- How to complete this task -
What lines of the listing below contain the word "pathway"? Copy each of them out.
*****
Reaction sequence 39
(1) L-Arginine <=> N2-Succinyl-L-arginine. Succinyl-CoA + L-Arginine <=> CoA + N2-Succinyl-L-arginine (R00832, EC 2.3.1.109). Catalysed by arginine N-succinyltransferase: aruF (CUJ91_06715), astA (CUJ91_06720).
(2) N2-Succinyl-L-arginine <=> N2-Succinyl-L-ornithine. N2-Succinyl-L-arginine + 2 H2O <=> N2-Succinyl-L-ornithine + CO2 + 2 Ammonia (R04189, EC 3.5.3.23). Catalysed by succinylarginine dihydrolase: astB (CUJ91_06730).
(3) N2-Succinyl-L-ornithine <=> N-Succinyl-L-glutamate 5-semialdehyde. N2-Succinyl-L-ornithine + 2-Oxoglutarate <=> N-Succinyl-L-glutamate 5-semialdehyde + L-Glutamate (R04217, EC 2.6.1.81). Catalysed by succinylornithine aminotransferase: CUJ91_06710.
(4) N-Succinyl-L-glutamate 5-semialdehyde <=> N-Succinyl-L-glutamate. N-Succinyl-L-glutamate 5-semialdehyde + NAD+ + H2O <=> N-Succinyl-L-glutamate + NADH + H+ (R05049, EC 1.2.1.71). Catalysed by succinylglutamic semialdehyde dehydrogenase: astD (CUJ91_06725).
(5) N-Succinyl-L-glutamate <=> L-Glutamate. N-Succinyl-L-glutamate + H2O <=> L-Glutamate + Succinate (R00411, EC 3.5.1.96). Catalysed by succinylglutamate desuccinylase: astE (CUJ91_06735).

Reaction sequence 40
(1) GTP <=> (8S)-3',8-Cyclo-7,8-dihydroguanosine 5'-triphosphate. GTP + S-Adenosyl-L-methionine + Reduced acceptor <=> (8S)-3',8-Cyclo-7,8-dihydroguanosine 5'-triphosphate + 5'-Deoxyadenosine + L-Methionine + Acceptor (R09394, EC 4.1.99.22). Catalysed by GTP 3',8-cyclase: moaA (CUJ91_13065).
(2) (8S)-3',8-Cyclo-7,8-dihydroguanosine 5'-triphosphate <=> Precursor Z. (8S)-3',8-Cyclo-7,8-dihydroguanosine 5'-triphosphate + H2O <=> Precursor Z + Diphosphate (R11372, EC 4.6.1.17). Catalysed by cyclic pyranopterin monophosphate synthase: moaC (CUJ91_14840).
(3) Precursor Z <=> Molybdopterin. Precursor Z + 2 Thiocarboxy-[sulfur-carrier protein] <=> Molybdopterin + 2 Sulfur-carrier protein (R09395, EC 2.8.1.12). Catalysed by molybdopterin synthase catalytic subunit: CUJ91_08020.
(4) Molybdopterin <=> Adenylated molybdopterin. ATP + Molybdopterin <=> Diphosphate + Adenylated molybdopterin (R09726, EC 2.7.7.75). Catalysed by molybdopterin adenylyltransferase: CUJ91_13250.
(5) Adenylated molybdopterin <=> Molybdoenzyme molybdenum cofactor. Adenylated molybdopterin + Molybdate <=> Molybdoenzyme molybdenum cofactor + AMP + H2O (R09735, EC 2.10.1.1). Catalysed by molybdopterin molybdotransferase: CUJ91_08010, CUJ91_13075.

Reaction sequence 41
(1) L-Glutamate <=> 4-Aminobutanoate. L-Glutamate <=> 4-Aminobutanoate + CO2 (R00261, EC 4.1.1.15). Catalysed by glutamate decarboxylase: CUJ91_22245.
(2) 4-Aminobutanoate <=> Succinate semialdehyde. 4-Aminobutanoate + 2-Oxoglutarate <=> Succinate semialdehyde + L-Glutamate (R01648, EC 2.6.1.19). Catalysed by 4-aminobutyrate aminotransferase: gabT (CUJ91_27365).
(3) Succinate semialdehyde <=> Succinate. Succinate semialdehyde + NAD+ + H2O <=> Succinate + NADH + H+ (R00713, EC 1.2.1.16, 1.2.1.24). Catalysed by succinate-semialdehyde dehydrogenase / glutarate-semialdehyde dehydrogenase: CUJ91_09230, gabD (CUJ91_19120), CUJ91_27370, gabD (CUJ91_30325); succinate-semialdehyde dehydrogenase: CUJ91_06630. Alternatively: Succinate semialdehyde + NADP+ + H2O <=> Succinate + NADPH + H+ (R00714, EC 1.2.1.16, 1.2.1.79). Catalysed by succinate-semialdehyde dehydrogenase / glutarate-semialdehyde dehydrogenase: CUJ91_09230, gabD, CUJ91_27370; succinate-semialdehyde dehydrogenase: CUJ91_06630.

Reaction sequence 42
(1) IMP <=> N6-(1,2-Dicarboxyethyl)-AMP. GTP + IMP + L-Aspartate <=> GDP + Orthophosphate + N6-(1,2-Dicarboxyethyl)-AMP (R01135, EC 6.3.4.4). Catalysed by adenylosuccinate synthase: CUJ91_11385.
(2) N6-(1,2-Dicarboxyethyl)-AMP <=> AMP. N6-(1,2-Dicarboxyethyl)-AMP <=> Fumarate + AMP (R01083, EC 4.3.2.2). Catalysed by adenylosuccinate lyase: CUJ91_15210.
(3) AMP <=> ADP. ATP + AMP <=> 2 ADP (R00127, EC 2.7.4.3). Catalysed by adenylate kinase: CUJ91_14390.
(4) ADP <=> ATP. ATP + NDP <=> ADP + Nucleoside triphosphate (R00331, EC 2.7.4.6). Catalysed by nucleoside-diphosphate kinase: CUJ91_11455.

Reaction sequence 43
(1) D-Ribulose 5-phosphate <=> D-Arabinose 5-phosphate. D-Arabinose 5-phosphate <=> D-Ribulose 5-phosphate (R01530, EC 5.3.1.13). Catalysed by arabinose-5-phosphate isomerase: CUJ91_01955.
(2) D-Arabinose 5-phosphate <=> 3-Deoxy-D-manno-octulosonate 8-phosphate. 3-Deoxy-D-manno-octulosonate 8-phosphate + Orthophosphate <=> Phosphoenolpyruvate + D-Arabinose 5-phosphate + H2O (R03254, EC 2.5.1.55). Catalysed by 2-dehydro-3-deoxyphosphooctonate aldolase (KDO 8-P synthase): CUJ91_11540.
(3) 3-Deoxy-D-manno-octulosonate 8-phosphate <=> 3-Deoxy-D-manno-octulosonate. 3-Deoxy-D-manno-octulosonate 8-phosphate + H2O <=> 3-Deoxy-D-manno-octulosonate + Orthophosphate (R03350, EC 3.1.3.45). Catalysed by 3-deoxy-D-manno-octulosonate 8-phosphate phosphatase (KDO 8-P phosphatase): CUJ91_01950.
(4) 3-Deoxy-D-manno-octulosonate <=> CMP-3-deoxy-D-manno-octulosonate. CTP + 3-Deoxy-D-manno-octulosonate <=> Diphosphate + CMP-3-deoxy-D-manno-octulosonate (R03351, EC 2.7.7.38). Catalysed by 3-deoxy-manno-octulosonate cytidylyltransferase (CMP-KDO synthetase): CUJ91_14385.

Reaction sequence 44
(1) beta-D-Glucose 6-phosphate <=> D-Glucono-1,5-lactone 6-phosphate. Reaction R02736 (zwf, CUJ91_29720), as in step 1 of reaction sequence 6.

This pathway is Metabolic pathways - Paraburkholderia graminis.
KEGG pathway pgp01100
*****
- Solution to this problem -
This pathway is Metabolic pathways - Paraburkholderia graminis.
KEGG pathway pgp01100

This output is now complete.